復元された戌立の石器時代住居

【長野県】戌立石器時代住居跡【東御市】

今回もまた近所の遺跡まで散歩してきたのでそのレポートを書きます。
いや、バレンタインの日に一体俺は何をしているんだろう、と後になって思っております。
今回は特に記事タイトルをどうしようか悩みました。

訪れてみたのは戌立石器時代住居跡。最初、「戌立」が読めなかったけど「いんだち」と発音するそうです。


戌立石器時代住居跡(いんだちせっきじだいじゅうきょあと)

復元された戌立の石器時代住居
復元された戌立の石器時代住居

外見から察するに、雪の降る地帯であることからちゃんと急な傾斜がついています。
国史跡となっており、案内の看板もちゃんとありました。
案内板によれば、、、

 この住居は縄文時代中期末(約四千年前)のもので、敷石部とをともなう住居跡である。昭和五年に敷石のある住居跡(柱穴、炉及び炭跡六か所)、獣骨片、土器類、磨製石斧、石鏃、石皿破片などが発掘された。
 三方が峰の南麓、南傾斜の扇状地の上部、標高七七〇mの地点に位置し、付近には伊勢の宮、寺ノ裏(ともに現在は小諸市分)のほか、広い範囲にわたって集落跡が確認されており、大集落跡であるとおもわれる。
 昭和八年文部省の指定史跡となり、昭和二十五年の文化財保護法制定後も史跡にしていされている。この地に建つ復元住居は、昭和六十三年度に建てられた。

(東御市教育委員会の案内看板より)

「石鏃」

という、読み方、意味の分からない文字があったので調べてみました。

石鏃 とは

石鏃とは「せきぞく」と読み、石などでできたやじりのことを言うそうです。
黒曜石でできていたり、普通の石を削って作られるものである。

石鏃(せきぞく)
これが石鏃(せきぞく)。画像はWikipediaより引用
復元された石器時代住居の中に入ってみた

復元住居の入り口
復元住居の入り口

身長165センチの僕がかがんで入れるくらいの入り口となっている。中央に炉(ろ)が見える。


内部の様子。大人3人くらいは暮らせたんじゃないかという広さ。頑張れば大人4人もいけるのかもしれない。
もしかしたら、大人二人に子供二人くらいの住居を復元したものなのかもしれない。

実際の住居は当然残っていないが、もしかしたらもっと大きな

戌立石器時代の復元住居の天井
復元住居の天井

天井の高さはだいたい2.5 ~ 3メートルくらい。
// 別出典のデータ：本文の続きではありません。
Targets with a motif in a conserved element (842):
Aquaporin, L484_000687, L484_000704, L484_000754, L484_000786, L484_000794, L484_000808, L484_000830, L484_000834, L484_000843, L484_000883, L484_000914, L484_000930, L484_000984, L484_001036, L484_001043, L484_001124, L484_001148, L484_001224, L484_001253, L484_001285, L484_001328, L484_001351, L484_001469, L484_001470,
L484_001635, L484_001658, L484_001659, L484_001677, L484_001678, L484_001715, L484_001721, L484_001731, L484_001746, L484_001830, L484_001859, L484_001863, L484_001868, L484_001886, L484_001912, L484_001920, L484_001930, L484_001931, L484_001935, L484_001963, L484_001979, L484_002010, L484_002011, L484_002027, L484_002173,
L484_002194, L484_002198, L484_002222, L484_002225, L484_002226, L484_002240, L484_002277, L484_002292, L484_002336, L484_002349, L484_002460, L484_002538, L484_002548, L484_002556, L484_002595, L484_002610, L484_002615, L484_002654, L484_002755, L484_002836, L484_002853, L484_002855, L484_002856, L484_002881, L484_002941,
L484_003004, L484_003042, L484_003090, L484_003138, L484_003152, L484_003165, L484_003174, L484_003213, L484_003246, L484_003252, L484_003303, L484_003307, L484_003360, L484_003377, L484_003379, L484_003403, L484_003461, L484_003569, L484_003613, L484_003617, L484_003670, L484_003740, L484_003848, L484_003854, L484_003922,
L484_003960, L484_003974, L484_004085, L484_004086, L484_004130, L484_004131, L484_004145, L484_004216, L484_004230, L484_004233, L484_004325, L484_004326, L484_004426, L484_004460, L484_004486, L484_004487, L484_004533, L484_004581, L484_004599, L484_004652, L484_004675, L484_004696, L484_004721, L484_004774, L484_004826,
L484_004828, L484_004852, L484_004857, L484_004859, L484_004872, L484_004889, L484_004971, L484_004976, L484_004986, L484_005036, L484_005082, L484_005145, L484_005185, L484_005198, L484_005202, L484_005213, L484_005221, L484_005229, L484_005236, L484_005243, L484_005255, L484_005297, L484_005315, L484_005316, L484_005346,
L484_005350, L484_005375, L484_005497, L484_005514, L484_005515, L484_005557, L484_005571, L484_005588, L484_005600, L484_005607, L484_005637, L484_005642, L484_005644, L484_005657, L484_005732, L484_005776, L484_005805, L484_005810, L484_005811, L484_005849, L484_005874, L484_005882, L484_005883, L484_005885, L484_005900,
L484_005913, L484_005928, L484_005947, L484_005974, L484_005978, L484_006058, L484_006079, L484_006191, L484_006338, L484_006389, L484_006415, L484_006459, L484_006505, L484_006512, L484_006533, L484_006534, L484_006599, L484_006600, L484_006610, L484_006623, L484_006626, L484_006627, L484_006688, L484_006718, L484_006764,
L484_006769, L484_006813, L484_006845, L484_006925, L484_006933, L484_006943, L484_006994, L484_006999, L484_007002, L484_007016, L484_007139, L484_007222, L484_007235, L484_007273, L484_007342, L484_007352, L484_007453, L484_007468, L484_007475, L484_007531, L484_007590, L484_007649, L484_007651, L484_007653, L484_007664,
L484_007670, L484_007673, L484_007677, L484_007678, L484_007721, L484_007843, L484_007852, L484_007908, L484_007958, L484_007966, L484_007967, L484_007969, L484_008042, L484_008056, L484_008062, L484_008065, L484_008107, L484_008161, L484_008171, L484_008224, L484_008245, L484_008295, L484_008370, L484_008373, L484_008376,
L484_008419, L484_008420, L484_008444, L484_008495, L484_008508, L484_008541, L484_008542, L484_008574, L484_008582, L484_008628, L484_008714, L484_008749, L484_008798, L484_008813, L484_008846, L484_008898, L484_008907, L484_008927, L484_008938, L484_008942, L484_008990, L484_009010, L484_009011, L484_009082, L484_009089,
L484_009090, L484_009127, L484_009132, L484_009133, L484_009144, L484_009210, L484_009255, L484_009258, L484_009294, L484_009357, L484_009370, L484_009380, L484_009418, L484_009474, L484_009536, L484_009544, L484_009552, L484_009600, L484_009751, L484_009800, L484_009822, L484_009849, L484_009941, L484_009964, L484_010053,
L484_010059, L484_010091, L484_010097, L484_010098, L484_010102, L484_010103, L484_010238, L484_010275, L484_010286, L484_010305, L484_010401, L484_010439, L484_010554, L484_010560, L484_010615, L484_010667, L484_010668, L484_010709, L484_010711, L484_010743, L484_010757, L484_010791, L484_010813, L484_010835, L484_010922,
L484_010947, L484_010972, L484_010987, L484_011104, L484_011213, L484_011216, L484_011247, L484_011275, L484_011276, L484_011309, L484_011326, L484_011328, L484_011339, L484_011350, L484_011352, L484_011465, L484_011504, L484_011505, L484_011512, L484_011607, L484_011655, L484_011666, L484_011672, L484_011695, L484_011698,
L484_011802, L484_011848, L484_011893, L484_011901, L484_011952, L484_012016, L484_012021, L484_012086, L484_012099, L484_012118, L484_012138, L484_012161, L484_012197, L484_012237, L484_012251, L484_012271, L484_012287, L484_012336, L484_012470, L484_012473, L484_012479, L484_012507, L484_012532, L484_012551, L484_012556,
L484_012559, L484_012583, L484_012637, L484_012648, L484_012708, L484_012723, L484_012816, L484_012827, L484_012873, L484_012892, L484_012932, L484_013002, L484_013008, L484_013042, L484_013126, L484_013137, L484_013156, L484_013174, L484_013190, L484_013214, L484_013320, L484_013350, L484_013369, L484_013371, L484_013387,
L484_013388, L484_013389, L484_013416, L484_013426, L484_013446, L484_013462, L484_013470, L484_013509, L484_013511, L484_013564, L484_013565, L484_013586, L484_013620, L484_013717, L484_013749, L484_013751, L484_013774, L484_013775, L484_013778, L484_013829, L484_013857, L484_013919, L484_014002, L484_014011, L484_014055,
L484_014057, L484_014073, L484_014097, L484_014106, L484_014111, L484_014123, L484_014126, L484_014148, L484_014183, L484_014213, L484_014223, L484_014283, L484_014284, L484_014306, L484_014307, L484_014375, L484_014403, L484_014445, L484_014451, L484_014463, L484_014464, L484_014470, L484_014486, L484_014487, L484_014542,
L484_014611, L484_014667, L484_014752, L484_014770, L484_014809, L484_014814, L484_014861, L484_014870, L484_014910, L484_014929, L484_014940, L484_014944, L484_014976, L484_014995, L484_015015, L484_015021, L484_015038, L484_015039, L484_015070, L484_015073, L484_015089, L484_015129, L484_015170, L484_015178, L484_015229,
L484_015308, L484_015341, L484_015386, L484_015387, L484_015413, L484_015458, L484_015485, L484_015486, L484_015555, L484_015620, L484_015758, L484_015821, L484_015835, L484_015850, L484_015853, L484_016001, L484_016064, L484_016081, L484_016094, L484_016128, L484_016153, L484_016236, L484_016276, L484_016278, L484_016303,
L484_016408, L484_016451, L484_016458, L484_016475, L484_016561, L484_016580, L484_016586, L484_016716, L484_016762, L484_016915, L484_016931, L484_016947, L484_016988, L484_017085, L484_017152, L484_017186, L484_017189, L484_017202, L484_017219, L484_017264, L484_017271, L484_017286, L484_017359, L484_017377, L484_017406,
L484_017458, L484_017530, L484_017574, L484_017589, L484_017600, L484_017617, L484_017641, L484_017657, L484_017802, L484_017833, L484_017843, L484_017847, L484_017853, L484_017858, L484_017879, L484_017890, L484_017940, L484_017990, L484_018019, L484_018020, L484_018052, L484_018077, L484_018150, L484_018222, L484_018227,
L484_018237, L484_018247, L484_018337, L484_018365, L484_018370, L484_018397, L484_018398, L484_018464, L484_018560, L484_018581, L484_018613, L484_018616, L484_018621, L484_018638, L484_018640, L484_018652, L484_018664, L484_018706, L484_018740, L484_018786, L484_018812, L484_018832, L484_018856, L484_018966, L484_018993,
L484_019004, L484_019017, L484_019029, L484_019041, L484_019150, L484_019161, L484_019172, L484_019182, L484_019188, L484_019211, L484_019288, L484_019350, L484_019421, L484_019519, L484_019578, L484_019613, L484_019633, L484_019668, L484_019705, L484_019767, L484_019852, L484_019861, L484_019959, L484_020016, L484_020107,
L484_020148, L484_020171, L484_020188, L484_020287, L484_020302, L484_020303, L484_020372, L484_020415, L484_020418, L484_020429, L484_020488, L484_020515, L484_020516, L484_020631, L484_020675, L484_020718, L484_020731, L484_020732, L484_020763, L484_020766, L484_020826, L484_020854, L484_020861, L484_020925, L484_020926,
L484_020953, L484_020968, L484_021006, L484_021011, L484_021061, L484_021062, L484_021065, L484_021107, L484_021117, L484_021121, L484_021134, L484_021142, L484_021314, L484_021352, L484_021381, L484_021418, L484_021421, L484_021457, L484_021474, L484_021484, L484_021533, L484_021555, L484_021568, L484_021576, L484_021699,
L484_021702, L484_021705, L484_021777, L484_021852, L484_021857, L484_021961, L484_022003, L484_022007, L484_022033, L484_022051, L484_022078, L484_022090, L484_022181, L484_022190, L484_022195, L484_022211, L484_022305, L484_022334, L484_022376, L484_022431, L484_022437, L484_022459, L484_022460, L484_022478, L484_022537,
L484_022548, L484_022567, L484_022583, L484_022596, L484_022806, L484_022837, L484_022841, L484_022880, L484_022898, L484_022926, L484_022998, L484_023007, L484_023135, L484_023142, L484_023158, L484_023165, L484_023208, L484_023229, L484_023233, L484_023250, L484_023318, L484_023484, L484_023516, L484_023532, L484_023542,
L484_023545, L484_023573, L484_023575, L484_023583, L484_023588, L484_023614, L484_023619, L484_023640, L484_023650, L484_023758, L484_023769, L484_023823, L484_023849, L484_023862, L484_023923, L484_023924, L484_023925, L484_023950, L484_023980, L484_023981, L484_023987, L484_023996, L484_024038, L484_024090, L484_024151,
L484_024157, L484_024161, L484_024170, L484_024240, L484_024385, L484_024391, L484_024395, L484_024408, L484_024410, L484_024430, L484_024454, L484_024582, L484_024621, L484_024647, L484_024657, L484_024743, L484_024784, L484_024813, L484_024837, L484_024874, L484_024922, L484_024936, L484_024937, L484_024941, L484_024972,
L484_024986, L484_024998, L484_025036, L484_025062, L484_025077, L484_025171, L484_025181, L484_025223, L484_025254, L484_025295, L484_025299, L484_025395, L484_025404, L484_025429, L484_025437, L484_025443, L484_025467, L484_025525, L484_025599, L484_025635, L484_025643, L484_025686, L484_025712, L484_025732, L484_025758,
L484_025759, L484_025775, L484_025794, L484_025870, L484_025903, L484_026006, L484_026040, L484_026053, L484_026089, L484_026149, L484_026198, L484_026213, L484_026219, L484_026287, L484_026298, L484_026309, L484_026328, L484_026344, L484_026367, L484_026458, L484_026530, L484_026593, L484_026614, L484_026615, L484_026624,
L484_026651, L484_026706, L484_026725, L484_026828, L484_026875, L484_026917, L484_026920, L484_027014, L484_027059, L484_027084, L484_027092, L484_027123, L484_027253, L484_027297, L484_027324, L484_027334, L484_027402, L484_027417, L484_027434, L484_027470, L484_027546, L484_027578, L484_027583, L484_027671, L484_027709,
L484_027711, L484_027735, L484_027780, L484_027790, L484_027794, L484_027820, L484_027829, L484_027835, L484_027836, L484_027850, L484_027856, L484_027965, L484_027978, L484_028053, L484_028086, Mitochondrial, Probable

炉で炊かれた煙が天井の中心、左右から出ていたのであろうと推測する。


復元住居の後ろには石碑が建ち、また、他の住居の敷石だったと思われる岩がゴロゴロしていた。


大集落があったということは・・・

大集落があったということは、それとも獲物であるシカなどの生息地帯であったのだろうか。
標高は770mもあるので、現在は冬になると結構寒い(長野県でもかなり寒い地方らしい)のだが、その約4000年前の縄文時代中期、ここら(東御市、小諸市)一帯が暖かったのだろうか?
その約3000年後の15世紀には城館がいくつも築かれていたことから、昔から人が集まりやすい暮らしやすい場所であったのかもしれない。それか、多くの米が取れる穀倉地帯だったのであろう。

またそのすぐ近くにも遺跡がある。
【長野県】国史跡 寺ノ裏石器時代住居跡【小諸市】

周囲の城館の記事は以下

その他にも信濃病院から1時間以内に行けない城跡がたくさん、この周囲にはあります。ぜひ巡ってみたい!!

アクセス

信濃病院からだと歩いて20分くらいだった。途中坂になり、また案内看板が茂みに隠れていたりして少し迷った。

これじゃ気づきづらいでしょう・・・。とツッコミを入れながらもテクテクと綺麗に舗装された緩やかな坂道を登っていく。
気温は0度だったが、厚着をして出かけたため汗をかきました。


道路の周囲には、土地の人たちのご先祖様の眠るお墓や、石垣が積まれていた。
この道をひたすら歩いた。手を合わせながら。

住所:長野県東御市滋野乙
最寄り駅:しなの鉄道 滋野駅 徒歩35分くらい

といったところだろうか。もっとも、ここまで電車と徒歩で訪れる人はそうそういないと思いますが。。。

以上、長野県東御市にある戌立石器時代住居跡を訪れてみたレポートでした。